Data below:
D-cysteine transport via diffusion (extracellular to periplasm) | D-cysteine zwitterion [extracellular space] ⇌ D-cysteine zwitterion [periplasm] | several | - | IJAIGKOA_03445 or IJAIGKOA_02792 or IJAIGKOA_02341 or IJAIGKOA_01493 | -
GMP transport via diffusion (extracellular to periplasm) | guanosine 5'-monophosphate(2-) [extracellular space] ⇌ guanosine 5'-monophosphate(2-) [periplasm] | several | - | IJAIGKOA_01493 or IJAIGKOA_03445 or IJAIGKOA_02792 or IJAIGKOA_02341 | -
IMP transport via diffusion (extracellular to periplasm) | IMP(2-) [extracellular space] ⇌ IMP(2-) [periplasm] | several | - | IJAIGKOA_03445 or IJAIGKOA_02792 or IJAIGKOA_02341 or IJAIGKOA_01493 | -
glycero-3-phospho-1-inositol transport via diffusion (extracellular to periplasm) | 1-(sn-glycero-3-O-phosphonato)-1D-myo-inositol [extracellular space] ⇌ 1-(sn-glycero-3-O-phosphonato)-1D-myo-inositol [periplasm] | several | - | IJAIGKOA_03445 or IJAIGKOA_02792 or IJAIGKOA_02341 or IJAIGKOA_01493 | -
glycerophoglycerol transport via diffusion (extracellular to periplasm) | sn-glycero-3-phosphoglycerol(1-) [extracellular space] ⇌ sn-glycero-3-phosphoglycerol(1-) [periplasm] | several | - | IJAIGKOA_03445 or IJAIGKOA_02792 or IJAIGKOA_02341 or IJAIGKOA_01493 | -
glycero-3-phosphoethanolamine transport via diffusion (extracellular to periplasm) | glycerophosphatidylethanolamine [extracellular space] ⇌ glycerophosphatidylethanolamine [periplasm] | several | - | IJAIGKOA_02792 or IJAIGKOA_02341 or IJAIGKOA_01493 or IJAIGKOA_03445 | -
glycero-3-phosphocholine transport via diffusion (extracellular to periplasm) | choline alfoscerate [extracellular space] ⇌ choline alfoscerate [periplasm] | several | - | IJAIGKOA_03445 or IJAIGKOA_02792 or IJAIGKOA_02341 or IJAIGKOA_01493 | -
UMP transport via diffusion (extracellular to periplasm) | uridine 5'-monophosphate(2-) [extracellular space] ⇌ uridine 5'-monophosphate(2-) [periplasm] | several | - | IJAIGKOA_02792 or IJAIGKOA_02341 or IJAIGKOA_01493 or IJAIGKOA_03445 | -
D-glucose 1-phosphate transport via diffusion | D-glucopyranose 1-phosphate(2-) [extracellular space] ⇌ D-glucopyranose 1-phosphate(2-) [periplasm] | several | - | IJAIGKOA_03445 or IJAIGKOA_02792 or IJAIGKOA_02341 or IJAIGKOA_01493 | -
shikimate transport via diffusion (extracellular to periplasm) | shikimate [extracellular space] ⇌ shikimate [periplasm] | several | - | IJAIGKOA_03445 or IJAIGKOA_02792 or IJAIGKOA_02341 or IJAIGKOA_01493 | -
Manganese (Mn+2) transport via diffusion (extracellular to periplasm) | manganese(2+) [extracellular space] ⇌ manganese(2+) [periplasm] | several | - | IJAIGKOA_03445 or IJAIGKOA_02792 or IJAIGKOA_02341 or IJAIGKOA_01493 | -
D-galactose 1-phosphate transport via diffusion (extracellular to periplasm) | alpha-D-galactose 1-phosphate(2-) [extracellular space] ⇌ alpha-D-galactose 1-phosphate(2-) [periplasm] | several | - | IJAIGKOA_03445 or IJAIGKOA_02792 or IJAIGKOA_02341 or IJAIGKOA_01493 | -
superoxide anion transport via diffusion (extracellular to periplasm) | superoxide [extracellular space] ⇌ superoxide [periplasm] | several | - | IJAIGKOA_02341 or IJAIGKOA_01493 or IJAIGKOA_03445 or IJAIGKOA_02792 | -
L-homoserine transport via diffusion (extracellular to periplasm) | L-homoserine [extracellular space] ⇌ L-homoserine [periplasm] | several | - | IJAIGKOA_03445 or IJAIGKOA_02792 or IJAIGKOA_02341 or IJAIGKOA_01493 | -
SO2 transport via diffusion (extracellular to periplasm) | sulfur dioxide [extracellular space] ⇌ sulfur dioxide [periplasm] | several | - | IJAIGKOA_03445 or IJAIGKOA_02792 or IJAIGKOA_02341 or IJAIGKOA_01493 | -
dAMP transport via diffusion (extracellular to periplasm) | 2'-deoxyadenosine 5'-monophosphate(2-) [extracellular space] ⇌ 2'-deoxyadenosine 5'-monophosphate(2-) [periplasm] | several | - | IJAIGKOA_03445 or IJAIGKOA_02792 or IJAIGKOA_02341 or IJAIGKOA_01493 | -
dCMP transport via diffusion (extracellular to periplasm) | 2'-deoxycytosine 5'-monophosphate(2-) [extracellular space] ⇌ 2'-deoxycytosine 5'-monophosphate(2-) [periplasm] | several | - | IJAIGKOA_03445 or IJAIGKOA_02792 or IJAIGKOA_02341 or IJAIGKOA_01493 | -
dGMP transport via diffusion (extracellular to periplasm) | 2'-deoxyguanosine 5'-monophosphate(2-) [extracellular space] ⇌ 2'-deoxyguanosine 5'-monophosphate(2-) [periplasm] | several | - | IJAIGKOA_03445 or IJAIGKOA_02792 or IJAIGKOA_02341 or IJAIGKOA_01493 | -
dTMP transport via diffusion (extracellular to periplasm) | dTMP(2-) [extracellular space] ⇌ dTMP(2-) [periplasm] | several | - | IJAIGKOA_03445 or IJAIGKOA_02792 or IJAIGKOA_02341 or IJAIGKOA_01493 | -
A KEGG organism pathway
Organism: Clostridium perfringens 13 (Prokaryotes > Bacteria > Clostridia > Clostridium)

[Reaction sequence 1]
1) Acetyl-[acyl-carrier protein] + Malonyl-[acyl-carrier protein] => Acetoacetyl-[acp]. Acetyl-[acyl-carrier protein] + Malonyl-[acyl-carrier protein] <=> Acetoacetyl-[acp] + CO2 + Acyl-carrier protein (R04355, EC 2.3.1.179). Catalysed by 3-oxoacyl-[acyl-carrier-protein] synthase II: CPE1071.
2) Acetoacetyl-[acp] <=> (3R)-3-Hydroxybutanoyl-[acyl-carrier protein]. (3R)-3-Hydroxybutanoyl-[acyl-carrier protein] + NADP+ <=> Acetoacetyl-[acp] + NADPH + H+ (R04533, EC 1.1.1.100). Catalysed by 3-oxoacyl-[acyl-carrier protein] reductase: CPE1070, CPE1927.
3) (3R)-3-Hydroxybutanoyl-[acyl-carrier protein] <=> But-2-enoyl-[acyl-carrier protein]. (3R)-3-Hydroxybutanoyl-[acyl-carrier protein] <=> But-2-enoyl-[acyl-carrier protein] + H2O (R04428, EC 4.2.1.59). Catalysed by 3-hydroxyacyl-[acyl-carrier-protein] dehydratase: CPE1073.
4) But-2-enoyl-[acyl-carrier protein] <=> Butyryl-[acp]. Butyryl-[acp] + NAD+ <=> But-2-enoyl-[acyl-carrier protein] + NADH + H+ (R04429, EC 1.3.1.9). Catalysed by enoyl-[acyl-carrier protein] reductase / trans-2-enoyl-CoA reductase (NAD+): CPE2074.
5) Butyryl-[acp] + Malonyl-[acyl-carrier protein] => 3-Oxohexanoyl-[acp]. Butyryl-[acp] + Malonyl-[acyl-carrier protein] <=> 3-Oxohexanoyl-[acp] + CO2 + Acyl-carrier protein (R04952, EC 2.3.1.179). Catalysed by 3-oxoacyl-[acyl-carrier-protein] synthase II: CPE1071.
6) 3-Oxohexanoyl-[acp] <=> (3R)-3-Hydroxyhexanoyl-[acyl-carrier protein]. (3R)-3-Hydroxyhexanoyl-[acyl-carrier protein] + NADP+ <=> 3-Oxohexanoyl-[acp] + NADPH + H+ (R04953, EC 1.1.1.100). Catalysed by 3-oxoacyl-[acyl-carrier protein] reductase: CPE1070, CPE1927.
7) (3R)-3-Hydroxyhexanoyl-[acyl-carrier protein] <=> trans-Hex-2-enoyl-[acp]. (3R)-3-Hydroxyhexanoyl-[acyl-carrier protein] <=> trans-Hex-2-enoyl-[acp] + H2O (R04954, EC 4.2.1.59). Catalysed by 3-hydroxyacyl-[acyl-carrier-protein] dehydratase: CPE1073.
8) trans-Hex-2-enoyl-[acp] <=> Hexanoyl-[acp]. Hexanoyl-[acp] + NAD+ <=> trans-Hex-2-enoyl-[acp] + NADH + H+ (R04955, EC 1.3.1.9). Catalysed by enoyl-[acyl-carrier protein] reductase / trans-2-enoyl-CoA reductase (NAD+): CPE2074.
9) Hexanoyl-[acp] + Malonyl-[acyl-carrier protein] => 3-Oxooctanoyl-[acp]. Hexanoyl-[acp] + Malonyl-[acyl-carrier protein] <=> 3-Oxooctanoyl-[acp] + CO2 + Acyl-carrier protein (R04957, EC 2.3.1.179). Catalysed by 3-oxoacyl-[acyl-carrier-protein] synthase II: CPE1071.
10) 3-Oxooctanoyl-[acp] <=> (3R)-3-Hydroxyoctanoyl-[acyl-carrier protein]. (3R)-3-Hydroxyoctanoyl-[acyl-carrier protein] + NADP+ <=> 3-Oxooctanoyl-[acp] + NADPH + H+ (R04536, EC 1.1.1.100). Catalysed by 3-oxoacyl-[acyl-carrier protein] reductase: CPE1070, CPE1927.
11) (3R)-3-Hydroxyoctanoyl-[acyl-carrier protein] <=> trans-Oct-2-enoyl-[acp]. (3R)-3-Hydroxyoctanoyl-[acyl-carrier protein] <=> trans-Oct-2-enoyl-[acp] + H2O (R04537, EC 4.2.1.59). Catalysed by 3-hydroxyacyl-[acyl-carrier-protein] dehydratase: CPE1073.
12) trans-Oct-2-enoyl-[acp] <=> Octanoyl-[acp]. Octanoyl-[acp] + NAD+ <=> trans-Oct-2-enoyl-[acp] + NADH + H+ (R04958, EC 1.3.1.9). Catalysed by enoyl-[acyl-carrier protein] reductase / trans-2-enoyl-CoA reductase (NAD+): CPE2074.
13) Octanoyl-[acp] + Malonyl-[acyl-carrier protein] => 3-Oxodecanoyl-[acp]. Octanoyl-[acp] + Malonyl-[acyl-carrier protein] <=> 3-Oxodecanoyl-[acp] + CO2 + Acyl-carrier protein (R04960, EC 2.3.1.179). Catalysed by 3-oxoacyl-[acyl-carrier-protein] synthase II: CPE1071.
14) 3-Oxodecanoyl-[acp] <=> (3R)-3-Hydroxydecanoyl-[acyl-carrier protein]. (3R)-3-Hydroxydecanoyl-[acyl-carrier protein] + NADP+ <=> 3-Oxodecanoyl-[acp] + NADPH (R04534, EC 1.1.1.100). Catalysed by 3-oxoacyl-[acyl-carrier protein] reductase: CPE1070, CPE1927.
15) (3R)-3-Hydroxydecanoyl-[acyl-carrier protein] <=> trans-Dec-2-enoyl-[acp]. (3R)-3-Hydroxydecanoyl-[acyl-carrier protein] <=> trans-Dec-2-enoyl-[acp] + H2O (R04535, EC 4.2.1.59). Catalysed by 3-hydroxyacyl-[acyl-carrier-protein] dehydratase: CPE1073.
16) trans-Dec-2-enoyl-[acp] <=> Decanoyl-[acp]. Decanoyl-[acp] + NAD+ <=> trans-Dec-2-enoyl-[acp] + NADH + H+ (R04961, EC 1.3.1.9). Catalysed by enoyl-[acyl-carrier protein] reductase / trans-2-enoyl-CoA reductase (NAD+): CPE2074.
17) Decanoyl-[acp] + Malonyl-[acyl-carrier protein] => 3-Oxododecanoyl-[acp]. Decanoyl-[acp] + Malonyl-[acyl-carrier protein] <=> 3-Oxododecanoyl-[acp] + CO2 + Acyl-carrier protein (R04963, EC 2.3.1.179). Catalysed by 3-oxoacyl-[acyl-carrier-protein] synthase II: CPE1071.
18) 3-Oxododecanoyl-[acp] <=> (3R)-3-Hydroxydodecanoyl-[acyl-carrier protein]. (3R)-3-Hydroxydodecanoyl-[acyl-carrier protein] + NADP+ <=> 3-Oxododecanoyl-[acp] + NADPH + H+ (R04964, EC 1.1.1.100). Catalysed by 3-oxoacyl-[acyl-carrier protein] reductase: CPE1070, CPE1927.
19) (3R)-3-Hydroxydodecanoyl-[acyl-carrier protein] <=> trans-Dodec-2-enoyl-[acp]. (3R)-3-Hydroxydodecanoyl-[acyl-carrier protein] <=> trans-Dodec-2-enoyl-[acp] + H2O (R04965, EC 4.2.1.59). Catalysed by 3-hydroxyacyl-[acyl-carrier-protein] dehydratase: CPE1073.
20) trans-Dodec-2-enoyl-[acp] <=> Dodecanoyl-[acyl-carrier protein]. Dodecanoyl-[acyl-carrier protein] + NAD+ <=> trans-Dodec-2-enoyl-[acp] + NADH + H+ (R04724, EC 1.3.1.9). Catalysed by enoyl-[acyl-carrier protein] reductase / trans-2-enoyl-CoA reductase (NAD+): CPE2074.
21) Dodecanoyl-[acyl-carrier protein] + Malonyl-[acyl-carrier protein] => 3-Oxotetradecanoyl-[acp]. Dodecanoyl-[acyl-carrier protein] + Malonyl-[acyl-carrier protein] <=> 3-Oxotetradecanoyl-[acp] + CO2 + Acyl-carrier protein (R04726, EC 2.3.1.179). Catalysed by 3-oxoacyl-[acyl-carrier-protein] synthase II: CPE1071.
22) 3-Oxotetradecanoyl-[acp] <=> (3R)-3-Hydroxytetradecanoyl-[acyl-carrier protein]. (3R)-3-Hydroxytetradecanoyl-[acyl-carrier protein] + NADP+ <=> 3-Oxotetradecanoyl-[acp] + NADPH + H+ (R04566, EC 1.1.1.100). Catalysed by 3-oxoacyl-[acyl-carrier protein] reductase: CPE1070, CPE1927.
23) (3R)-3-Hydroxytetradecanoyl-[acyl-carrier protein] <=> trans-Tetradec-2-enoyl-[acp]. (3R)-3-Hydroxytetradecanoyl-[acyl-carrier protein] <=> trans-Tetradec-2-enoyl-[acp] + H2O (R04568, EC 4.2.1.59). Catalysed by 3-hydroxyacyl-[acyl-carrier-protein] dehydratase: CPE1073.
24) trans-Tetradec-2-enoyl-[acp] <=> Tetradecanoyl-[acp]. Tetradecanoyl-[acp] + NAD+ <=> trans-Tetradec-2-enoyl-[acp] + NADH + H+ (R04966, EC 1.3.1.9). Catalysed by enoyl-[acyl-carrier protein] reductase / trans-2-enoyl-CoA reductase (NAD+): CPE2074.
25) Tetradecanoyl-[acp] + Malonyl-[acyl-carrier protein] => 3-Oxohexadecanoyl-[acp]. Tetradecanoyl-[acp] + Malonyl-[acyl-carrier protein] <=> 3-Oxohexadecanoyl-[acp] + CO2 + Acyl-carrier protein (R04968, EC 2.3.1.179). Catalysed by 3-oxoacyl-[acyl-carrier-protein] synthase II: CPE1071.
26) 3-Oxohexadecanoyl-[acp] <=> (3R)-3-Hydroxypalmitoyl-[acyl-carrier protein]. (3R)-3-Hydroxypalmitoyl-[acyl-carrier protein] + NADP+ <=> 3-Oxohexadecanoyl-[acp] + NADPH + H+ (R04543, EC 1.1.1.100). Catalysed by 3-oxoacyl-[acyl-carrier protein] reductase: CPE1070, CPE1927.
27) (3R)-3-Hydroxypalmitoyl-[acyl-carrier protein] <=> trans-Hexadec-2-enoyl-[acp]. (3R)-3-Hydroxypalmitoyl-[acyl-carrier protein] <=> trans-Hexadec-2-enoyl-[acp] + H2O (R04544, EC 4.2.1.59). Catalysed by 3-hydroxyacyl-[acyl-carrier-protein] dehydratase: CPE1073.
28) trans-Hexadec-2-enoyl-[acp] <=> Hexadecanoyl-[acp]. Hexadecanoyl-[acp] + NAD+ <=> trans-Hexadec-2-enoyl-[acp] + NADH + H+ (R04969, EC 1.3.1.9). Catalysed by enoyl-[acyl-carrier protein] reductase / trans-2-enoyl-CoA reductase (NAD+): CPE2074.

[Reaction sequence 2]
1) Acetyl-CoA <=> Malonyl-CoA. ATP + Acetyl-CoA + HCO3- <=> ADP + Orthophosphate + Malonyl-CoA (R00742, EC 6.4.1.2). Catalysed by acetyl-CoA carboxylase, biotin carboxylase subunit: CPE1074; acetyl-CoA carboxylase carboxyl transferase subunit alpha: CPE1076; acetyl-CoA carboxylase carboxyl transferase subunit beta: CPE1075; acetyl-CoA carboxylase biotin carboxyl carrier protein: CPE1072.
2) Malonyl-CoA => Malonyl-[acyl-carrier protein]. Malonyl-CoA + Acyl-carrier protein <=> CoA + Malonyl-[acyl-carrier protein] (R01626, EC 2.3.1.39). Catalysed by [acyl-carrier-protein] S-malonyltransferase: CPE1069.
3) From the substrate of step 1: Acetyl-CoA => Acetyl-[acyl-carrier protein]. Reaction R01624. No gene of this genome is placed on this step.
4) Acetyl-[acyl-carrier protein] + Malonyl-[acyl-carrier protein] => Acetoacetyl-[acp]. Reaction R04355 (CPE1071), as in step 1 of reaction sequence 1.
  Alternative to steps 3-4: Acetyl-CoA + Malonyl-[acyl-carrier protein] => Acetoacetyl-[acp]. Acetyl-CoA + Malonyl-[acyl-carrier protein] <=> Acetoacetyl-[acp] + CoA + CO2 (R10707, EC 2.3.1.180). Catalysed by 3-oxoacyl-[acyl-carrier-protein] synthase III: CPE1068.

[Further reactions]
  Acyl-[acyl-carrier protein] + Malonyl-[acyl-carrier protein] => 3-Oxoacyl-[acyl-carrier protein]. Acyl-[acyl-carrier protein] + Malonyl-[acyl-carrier protein] <=> 3-Oxoacyl-[acyl-carrier protein] + CO2 + Acyl-carrier protein (R02768, EC 2.3.1.179). Catalysed by 3-oxoacyl-[acyl-carrier-protein] synthase II: CPE1071.
  3-Oxoacyl-[acyl-carrier protein] <=> (3R)-3-Hydroxyacyl-[acyl-carrier protein]. (3R)-3-Hydroxyacyl-[acyl-carrier protein] + NADP+ <=> 3-Oxoacyl-[acyl-carrier protein] + NADPH + H+ (R02767, EC 1.1.1.100). Catalysed by 3-oxoacyl-[acyl-carrier protein] reductase: CPE1070, CPE1927.
  (3R)-3-Hydroxyacyl-[acyl-carrier protein] <=> trans-2,3-Dehydroacyl-[acyl-carrier protein]. (3R)-3-Hydroxyacyl-[acyl-carrier protein] <=> trans-2,3-Dehydroacyl-[acyl-carrier protein] + H2O (R10208, EC 4.2.1.59). Catalysed by 3-hydroxyacyl-[acyl-carrier-protein] dehydratase: CPE1073.
  trans-2,3-Dehydroacyl-[acyl-carrier protein] <=> Acyl-[acyl-carrier protein]. Acyl-[acyl-carrier protein] + NAD+ <=> trans-2,3-Dehydroacyl-[acyl-carrier protein] + NADH + H+ (R01403, EC 1.3.1.9). Catalysed by enoyl-[acyl-carrier protein] reductase / trans-2-enoyl-CoA reductase (NAD+): CPE2074.
  Hexadecanoyl-[acp] + Malonyl-[acyl-carrier protein] => 3-Oxostearoyl-[acp]. Hexadecanoyl-[acp] + Malonyl-[acyl-carrier protein] <=> 3-Oxostearoyl-[acp] + Acyl-carrier protein + CO2 (R07762, EC 2.3.1.179). Catalysed by 3-oxoacyl-[acyl-carrier-protein] synthase II: CPE1071.
  3-Oxostearoyl-[acp] <=> (3R)-3-Hydroxyoctadecanoyl-[acyl-carrier protein]. 3-Oxostearoyl-[acp] + NADPH + H+ <=> (3R)-3-Hydroxyoctadecanoyl-[acyl-carrier protein] + NADP+ (R07763, EC 1.1.1.100). Catalysed by 3-oxoacyl-[acyl-carrier protein] reductase: CPE1070, CPE1927.
  (3R)-3-Hydroxyoctadecanoyl-[acyl-carrier protein] <=> (2E)-Octadecenoyl-[acp]. (3R)-3-Hydroxyoctadecanoyl-[acyl-carrier protein] <=> (2E)-Octadecenoyl-[acp] + H2O (R07764, EC 2.3.1.-, 4.2.1.-). Catalysed by 3-hydroxyacyl-[acyl-carrier-protein] dehydratase: CPE1073.

[Other genes on the map]
  CPE1719: acyl carrier protein [K02078]

Name of this pathway: Fatty acid biosynthesis - Clostridium perfringens 13
KEGG pathway cpe00061
Class: Metabolism > Lipid metabolism

[Modules complete in this genome]
  Fatty acid biosynthesis, initiation (M00082)
  Fatty acid biosynthesis, elongation (M00083)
End of Data.
### [What the task requires]
Work out how many lines in the material above hold the word "pathway"; answer with the number only.

### [Answer for this exercise]
3